Основная проблема недоинтегрированности ЕАЭС в парной интеграции участников с Россией: Россия -Казахстан, Россия – Кыргызстан, Россия – Армения и т.д., но нет интеграции, например, Казахстан – Армения. Второй по значимости проект – это китайский “Один пояс – один путь”, у которого есть и откровенные, и потаенные противники. Но есть и немало доброжелателей. При всех достоинствах данной инициативы следует все-таки отметить два серьезных недостатка: 1.требуется институализация; 2.необходима более глубокая, вплоть до инженерного обеспечения интернационализация. Третий, американский “КАСА-1000” сокрыт во тьме и чапанах талибов и других центральноазиатских стран, хотя к его реализации были привлечены некоторые страны и организации.

За тридцать лет независимости страны Центральной Азии все больше и все дальше расходятся в концепциях и моделях региональной идентификации и внутристрановой самоидентификации.
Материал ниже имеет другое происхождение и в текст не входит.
Pantothenate and CoA biosynthesis - Paenibacillus sp. FSL R7-0331
KEGG pathway paee00770
Organism: Paenibacillus sp. FSL R7-0331 (Prokaryotes > Bacteria > Bacilli > Paenibacillus)
Class: Metabolism > Metabolism of cofactors and vitamins

Pantothenate biosynthesis, valine/L-aspartate => pantothenate (module M00119, complete in this genome):
Step 1: L-Valine <=> 3-Methyl-2-oxobutanoic acid. L-Valine + 2-Oxoglutarate <=> 3-Methyl-2-oxobutanoic acid + L-Glutamate (R01214, EC 2.6.1.42). Catalysed by branched-chain amino acid aminotransferase: R70331_24555.
Step 2: 3-Methyl-2-oxobutanoic acid => 2-Dehydropantoate. 5,10-Methylenetetrahydrofolate + 3-Methyl-2-oxobutanoic acid + H2O <=> Tetrahydrofolate + 2-Dehydropantoate (R01226, EC 2.1.2.11). Catalysed by 3-methyl-2-oxobutanoate hydroxymethyltransferase: R70331_20230.
Step 3: 2-Dehydropantoate <=> (R)-Pantoate. (R)-Pantoate + NADP+ <=> 2-Dehydropantoate + NADPH + H+ (R02472, EC 1.1.1.169). Catalysed by 2-dehydropantoate 2-reductase: R70331_19465, R70331_23530.
Step 4: New starting compound: L-Aspartate => beta-Alanine. L-Aspartate <=> beta-Alanine + CO2 (R00489, EC 4.1.1.11). Catalysed by aspartate 1-decarboxylase: R70331_07205, R70331_20220; tyrosine decarboxylase / aspartate 1-decarboxylase: R70331_07125.
Step 5: (R)-Pantoate + beta-Alanine => Pantothenate. ATP + (R)-Pantoate + beta-Alanine <=> AMP + Diphosphate + Pantothenate (R02473, EC 6.3.2.1). Catalysed by pantoate--beta-alanine ligase: R70331_20225.

Coenzyme A biosynthesis, pantothenate => CoA (module M00120, complete in this genome):
Step 1: Pantothenate => D-4'-Phosphopantothenate. ATP + Pantothenate <=> ADP + D-4'-Phosphopantothenate (R03018, EC 2.7.1.33). Catalysed by type III pantothenate kinase: R70331_00320.
Step 2: D-4'-Phosphopantothenate => (R)-4'-Phosphopantothenoyl-L-cysteine. CTP + D-4'-Phosphopantothenate + L-Cysteine <=> CMP + Diphosphate + (R)-4'-Phosphopantothenoyl-L-cysteine (R04231, EC 6.3.2.5). Catalysed by phosphopantothenoylcysteine decarboxylase / phosphopantothenate---cysteine ligase: R70331_13090.
Step 3: (R)-4'-Phosphopantothenoyl-L-cysteine => Pantetheine 4'-phosphate. (R)-4'-Phosphopantothenoyl-L-cysteine <=> Pantetheine 4'-phosphate + CO2 (R03269, EC 4.1.1.36). Catalysed by phosphopantothenoylcysteine decarboxylase / phosphopantothenate---cysteine ligase: R70331_13090.
Step 4: Pantetheine 4'-phosphate <=> Dephospho-CoA. ATP + Pantetheine 4'-phosphate <=> Diphosphate + Dephospho-CoA (R03035, EC 2.7.7.3). Catalysed by pantetheine-phosphate adenylyltransferase: coaD (R70331_14320).
Step 5: Dephospho-CoA => CoA. ATP + Dephospho-CoA <=> ADP + CoA (R00130, EC 2.7.1.24). Catalysed by dephospho-CoA kinase: R70331_10365.

Pyrimidine degradation, uracil => beta-alanine, thymine => 3-aminoisobutanoate (module M00046, partly present):
Step 1: Uracil <=> 5,6-Dihydrouracil. 5,6-Dihydrouracil + NAD+ <=> Uracil + NADH + H+ (R00977, EC 1.3.1.1). Catalysed by dihydropyrimidine dehydrogenase (NAD+) subunit PreA: R70331_29895.
Step 2: 5,6-Dihydrouracil => 3-Ureidopropionate. 5,6-Dihydrouracil + H2O <=> 3-Ureidopropionate (R02269, EC 3.5.2.2). Catalysed by dihydropyrimidinase: R70331_29890.
Step 3: 3-Ureidopropionate => beta-Alanine. 3-Ureidopropionate + H2O <=> beta-Alanine + CO2 + Ammonia (R00905, EC 3.5.1.6). Catalysed by beta-ureidopropionase / N-carbamoyl-L-amino-acid hydrolase: R70331_01185.
Step 4: New starting compound: Thymine => (R)-5,6-Dihydrothymine. (R)-5,6-Dihydrothymine + NAD+ <=> Thymine + NADH + H+ (R11026, EC 1.3.1.1). Catalysed by dihydropyrimidine dehydrogenase (NAD+) subunit PreA: R70331_29895.
Step 5: (R)-5,6-Dihydrothymine => (R)-3-Ureidoisobutyrate. (R)-5,6-Dihydrothymine + H2O <=> (R)-3-Ureidoisobutyrate (R03055, EC 3.5.2.2). Catalysed by dihydropyrimidinase: R70331_29890.
Step 6: (R)-3-Ureidoisobutyrate => (R)-3-Amino-2-methylpropanoate. (R)-3-Ureidoisobutyrate + H2O <=> (R)-3-Amino-2-methylpropanoate + CO2 + Ammonia (R04666, EC 3.5.1.6). Catalysed by beta-ureidopropionase / N-carbamoyl-L-amino-acid hydrolase: R70331_01185.

Further reactions:
  3-Aminopropanal => beta-Alanine. 3-Aminopropanal + NAD+ + H2O <=> beta-Alanine + NADH + H+ (R00904, EC 1.2.1.3). Catalysed by aldehyde dehydrogenase (NAD+): R70331_26860.
  CoA + Apo-[acyl-carrier protein] => Acyl-carrier protein + Adenosine 3',5'-bisphosphate. CoA + Apo-[acyl-carrier protein] <=> Adenosine 3',5'-bisphosphate + Acyl-carrier protein (R01625, EC 2.7.8.7, 2.7.8.-). Catalysed by holo-[acyl-carrier protein] synthase: R70331_02630; 4'-phosphopantetheinyl transferase: R70331_07420.
  Pyruvate => (S)-2-Acetolactate. (S)-2-Acetolactate + CO2 <=> 2 Pyruvate (R00226, EC 2.2.1.6). Catalysed by acetolactate synthase I/II/III large subunit: R70331_06425, R70331_15510, R70331_20585, R70331_28785; acetolactate synthase I/III small subunit: R70331_06430.
  (S)-2-Acetolactate => (R)-2,3-Dihydroxy-3-methylbutanoate. (R)-2,3-Dihydroxy-3-methylbutanoate + NADP+ <=> (S)-2-Acetolactate + NADPH + H+ (R04439, EC 1.1.1.86). Catalysed by ketol-acid reductoisomerase: R70331_06435.
  (R)-2,3-Dihydroxy-3-methylbutanoate => 3-Methyl-2-oxobutanoic acid. (R)-2,3-Dihydroxy-3-methylbutanoate <=> 3-Methyl-2-oxobutanoic acid + H2O (R04441, EC 4.2.1.9). Catalysed by dihydroxy-acid dehydratase: R70331_08945.
  Pantetheine => Pantetheine 4'-phosphate. ATP + Pantetheine <=> ADP + Pantetheine 4'-phosphate (R02971, EC 2.7.1.33). Catalysed by type III pantothenate kinase: R70331_00320.
  N-((R)-Pantothenoyl)-L-cysteine => (R)-4'-Phosphopantothenoyl-L-cysteine. ATP + N-((R)-Pantothenoyl)-L-cysteine <=> ADP + (R)-4'-Phosphopantothenoyl-L-cysteine (R04391, EC 2.7.1.33). Catalysed by type III pantothenate kinase: R70331_00320.

Modules complete in this genome:
  Valine/isoleucine biosynthesis, pyruvate => valine / 2-oxobutanoate => isoleucine (M00019)
  Pantothenate biosynthesis, valine/L-aspartate => pantothenate (M00119)
  Coenzyme A biosynthesis, pantothenate => CoA (M00120)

И, разумеется, в вопросах построения национальной государственности.Тем не менее, возможно ли при определенных благоприятных условиях и усилиях для государств, входящих в ЕАЭС, и только для них выстраивание некоей модели евразийской цивилизационной идентичности? И почему только в ЕАЭС?

Объяснения достаточно просты. В данном случае, очевидно, что постсоветская цивилизационная идентичность (сюда отчасти входит и Монголия), существующая, правда, в режиме плавной инерции, остается, наверное, единственной скрепой, не позволяющей конфликтам возникнуть и расшириться на постсоветском пространстве, а некоторым экономикам, в том числе нефтегазовым, держаться на плаву, попытаться переориентировать культуру и образование на новый улучшенный, но свой, посткоммунистический формат.

Вопрос второй: может ли постсоветская цивилизационная идентичность лечь в основу евразийской?

Не нужно быть гениальным аналитиком, чтобы понять следующее — никакая другая модель цивилизационной идентичности не в состоянии встать вровень с постсоветской, во всяком случае, для формирования факторов и условий сближения с иными с последующим принятием ценностных емкостей и ориентиров потребуются огромные усилия и немало времени. Конструирование «корзины ценностей» «цивилизационного постсоветизма» с одной стороны проблема кажущаяся несложной, но, с другой стороны, весьма и весьма непростой.

Например, общее советское прошлое, история Российской империи, и, особенно, СССР. Да, оно было, и оно есть, оно признается всеми, и большей частью позитивно, но результирующие оценки пройденного совместно исторического пути не всегда совпадают или не совпадают вообще. Следует, наверное, подумать над этой проблемой.

Для начала следует отметить, что новые смыслы, новые ценностные емкости и новые ориентиры «постсоветизма» могут быть обозначены в виде привлекательных замыслов, ориентированных в будущее либо, скажем так, в виде чего-то очень важного, не могущего пока быть прописанным, однако, которое всеми имеется в виду и по нему имеется не фрагментированный, а всеобъемлющий, но молчаливый консенсус. Например, безопасность и открытые границы, образование и культура, инвестиции и технологии.

И, конечно, язык – точно также как и в англосаксонских странах.У разных стран Центральной Азии разное отношение к югу от региона: вопрос прихода талибов к власти в Афганистане – это вопрос состоявшийся, а политическая, идеологическая начинка этого старого-нового исламского государства, по-видимому, не претерпит кардинальных изменений, за исключения некоторых нюансов.

Вопрос, имеющий отношение к талибам, он из будущего: будет ли угроза от них в предстоящие годы для тех, кто живет рядом с ними и насколько можно рассматривать их в качестве вероятного партнера по простраиванию инфраструктуры коммуникаций и, вообще, экономического сотрудничества.

Пока внятных ответов, кроме возрастающего гипертрофированного страха, который, как некогда, страх перед послеоктябрьской Россией, страх перед непонятным и пугающей мировой революцией, нет. Но и талибы пока не угрожают мировой исламской революцией.